=== Section Start ===

Organism: Homo sapiens
Source: Enrichr library DepMap CRISPR GeneDependency CellLines 2023
Set type: genes whose CRISPR knockout reduces the fitness of a cancer cell line
Resource: https://depmap.org/

Genes (315):
ACTR5, ADAM11, ADAT3, ADSS2, AGAP9, ALG8, AMBRA1, ANAPC13, ANKRD65, AQP7, ARHGAP11A, ARMC5, ASH1L, ATP5MG, ATXN10, ATXN2L, ATXN7L3, B3GAT3, B3GNT2, BET1, BOLA3, BRD7, BRPF1, C17orf58, C18ORF21,
C9orf78, CACNB3, CAD, CAMLG, CAND1, CARM1, CCDC144A, CD2BP2, CDC25B, CDK6, CEND1, CEP68, CERS2, CFDP1, CHMP1A, CHTF8, CIAO2A, CIMAP3, CNN2, CNOT2, CNOT9, CNPY2, COASY, COG7, CREBBP,
CTAGE9, CTC1, CTDNEP1, CUL2, CWC25, CXXC1, DAXX, DCTN1, DDI2, DHX29, DHX35, DICER1, DOT1L, DROSHA, DSTN, EAF1, EDC4, EEFSEC, EGFR, EIF4H, EIF5AL1, EIF5B, ELF2, EXT1, EXT2,
EXTL3, FAM120A, FAM25A, FBLIM1, FGFR1, FLII, FOSL1, FOXD4L5, FOXM1, FRG2C, G6PD, GAB1, GATAD2A, GGTLC1, GJA3, GMNN, GNB1, GOLGA6L6, GOLGA8N, GOLGA8R, GOLT1B, GPAT2, GPATCH1, GPX8, H3-4,
HAPLN2, HECTD1, HMGN1, HNRNPA1, HNRNPA1L2, HS2ST1, HUS1, ICMT, IGLON5, IMPDH2, INHBE, INTS14, IPPK, ISCA1, ITGAV, ITGB5, JAZF1, JUN, KAT6A, KAT6B, KCNA10, KCTD10, KDM8, KIF14, KIF18B,
KMT2A, KMT2D, KMT5B, KRABD5, KRTAP10-9, KRTAP5-3, KRTCAP2, LAMTOR4, LCE1B, LCE3C, LCN10, LDB1, LEMD2, LENG1, LENG8, LGALS9, LGALS9B, LIAS, LIN37, LIN54, LMNA, LRRC37A2, LRRC37A3, LSM12, MAEA,
MAPKAP1, MBTD1, MCIDAS, MEAF6, MEIOC, MEN1, MIOS, MIX23, MOGS, MPHOSPH8, MRPL58, MRPS7, MT1G, MYO1H, NAA35, NAA40, NAMPT, NDE1, NFATC2IP, NFE2L2, NKX2-1, NPEPPS, NRDC, NSMCE1, NSMCE2,
NSUN5, NUP58, NXT1, OLFML3, OR1E2, OR4D9, OR5K3, ORC3, OST4, OTUD5, PCNP, PDCL3, PGM3, PI4KB, PIGL, PLEKHM1, PLG, POLR1G, POM121, POT1, PPCS, PPP6R3, PPY, PRMT7, PRRC2A,
PRUNE1, PSMF1, PTBP1, PTK2, PTP4A2, PTPN1, RBM12, RBM23, RCC1L, RELA, RFK, RGP1, RGPD4, RICTOR, RIPK3, RNASEH2A, RNF212B, RNF40, RPL41, RRAGA, RSAD1, RSPH9, SAMHD1, SCAF1, SCYL1,
SDHAF2, SEC62, SEPHS2, SEPTIN14, SERF2, SFTA2, SHC1, SHLD2, SIAH1, SLC22A17, SLC25A38, SLC25A5, SLC35B2, SLC39A10, SLC3A2, SLC7A5, SNRNP48, SNRPA, SPAG5, SPATA31A7, SPCS1, SPECC1L, SPTSSA, SSBP1, SSBP3,
SSR2, STN1, STT3A, SUCO, TAF13, TAF1D, TAPT1, TBL1XR1, TEAD1, TEN1, TFAP4, THOC6, TIPARP, TKT, TM9SF3, TMEM165, TMX2, TNNT2, TNPO1, TNS3, TPRKB, TRAPPC13, TRAPPC2L, TRMT10C, TRMT6,
TRMT61A, TSEN34, UBA5, UBB, UBE2H, UBE2S, UBIAD1, UBR5, UFC1, UFL1, UFM1, UGP2, UNC50, UTP14A, UXS1, VCL, VCPIP1, VEZT, VPS16, VPS4A, VPS52, VPS53, VPS54, VTA1, VTI1B,
WDR26, WWTR1, XYLT2, YME1L1, YPEL1, ZBTB12, ZBTB39, ZBTB7A, ZEB1, ZNF143, ZNF217, ZNF273, ZNF468, ZNF479, ZNHIT1

Gene set: NCI-H1648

=== Section End ===

• EXERCISE GOAL:
The answer must be the same records, repeated exactly and in full.

• ANSWER TO THE EXERCISE:
Organism: Homo sapiens
Source: Enrichr library DepMap CRISPR GeneDependency CellLines 2023
Set type: genes whose CRISPR knockout reduces the fitness of a cancer cell line
Resource: https://depmap.org/

Genes (315):
ACTR5, ADAM11, ADAT3, ADSS2, AGAP9, ALG8, AMBRA1, ANAPC13, ANKRD65, AQP7, ARHGAP11A, ARMC5, ASH1L, ATP5MG, ATXN10, ATXN2L, ATXN7L3, B3GAT3, B3GNT2, BET1, BOLA3, BRD7, BRPF1, C17orf58, C18ORF21,
C9orf78, CACNB3, CAD, CAMLG, CAND1, CARM1, CCDC144A, CD2BP2, CDC25B, CDK6, CEND1, CEP68, CERS2, CFDP1, CHMP1A, CHTF8, CIAO2A, CIMAP3, CNN2, CNOT2, CNOT9, CNPY2, COASY, COG7, CREBBP,
CTAGE9, CTC1, CTDNEP1, CUL2, CWC25, CXXC1, DAXX, DCTN1, DDI2, DHX29, DHX35, DICER1, DOT1L, DROSHA, DSTN, EAF1, EDC4, EEFSEC, EGFR, EIF4H, EIF5AL1, EIF5B, ELF2, EXT1, EXT2,
EXTL3, FAM120A, FAM25A, FBLIM1, FGFR1, FLII, FOSL1, FOXD4L5, FOXM1, FRG2C, G6PD, GAB1, GATAD2A, GGTLC1, GJA3, GMNN, GNB1, GOLGA6L6, GOLGA8N, GOLGA8R, GOLT1B, GPAT2, GPATCH1, GPX8, H3-4,
HAPLN2, HECTD1, HMGN1, HNRNPA1, HNRNPA1L2, HS2ST1, HUS1, ICMT, IGLON5, IMPDH2, INHBE, INTS14, IPPK, ISCA1, ITGAV, ITGB5, JAZF1, JUN, KAT6A, KAT6B, KCNA10, KCTD10, KDM8, KIF14, KIF18B,
KMT2A, KMT2D, KMT5B, KRABD5, KRTAP10-9, KRTAP5-3, KRTCAP2, LAMTOR4, LCE1B, LCE3C, LCN10, LDB1, LEMD2, LENG1, LENG8, LGALS9, LGALS9B, LIAS, LIN37, LIN54, LMNA, LRRC37A2, LRRC37A3, LSM12, MAEA,
MAPKAP1, MBTD1, MCIDAS, MEAF6, MEIOC, MEN1, MIOS, MIX23, MOGS, MPHOSPH8, MRPL58, MRPS7, MT1G, MYO1H, NAA35, NAA40, NAMPT, NDE1, NFATC2IP, NFE2L2, NKX2-1, NPEPPS, NRDC, NSMCE1, NSMCE2,
NSUN5, NUP58, NXT1, OLFML3, OR1E2, OR4D9, OR5K3, ORC3, OST4, OTUD5, PCNP, PDCL3, PGM3, PI4KB, PIGL, PLEKHM1, PLG, POLR1G, POM121, POT1, PPCS, PPP6R3, PPY, PRMT7, PRRC2A,
PRUNE1, PSMF1, PTBP1, PTK2, PTP4A2, PTPN1, RBM12, RBM23, RCC1L, RELA, RFK, RGP1, RGPD4, RICTOR, RIPK3, RNASEH2A, RNF212B, RNF40, RPL41, RRAGA, RSAD1, RSPH9, SAMHD1, SCAF1, SCYL1,
SDHAF2, SEC62, SEPHS2, SEPTIN14, SERF2, SFTA2, SHC1, SHLD2, SIAH1, SLC22A17, SLC25A38, SLC25A5, SLC35B2, SLC39A10, SLC3A2, SLC7A5, SNRNP48, SNRPA, SPAG5, SPATA31A7, SPCS1, SPECC1L, SPTSSA, SSBP1, SSBP3,
SSR2, STN1, STT3A, SUCO, TAF13, TAF1D, TAPT1, TBL1XR1, TEAD1, TEN1, TFAP4, THOC6, TIPARP, TKT, TM9SF3, TMEM165, TMX2, TNNT2, TNPO1, TNS3, TPRKB, TRAPPC13, TRAPPC2L, TRMT10C, TRMT6,
TRMT61A, TSEN34, UBA5, UBB, UBE2H, UBE2S, UBIAD1, UBR5, UFC1, UFL1, UFM1, UGP2, UNC50, UTP14A, UXS1, VCL, VCPIP1, VEZT, VPS16, VPS4A, VPS52, VPS53, VPS54, VTA1, VTI1B,
WDR26, WWTR1, XYLT2, YME1L1, YPEL1, ZBTB12, ZBTB39, ZBTB7A, ZEB1, ZNF143, ZNF217, ZNF273, ZNF468, ZNF479, ZNHIT1

Gene set: NCI-H1648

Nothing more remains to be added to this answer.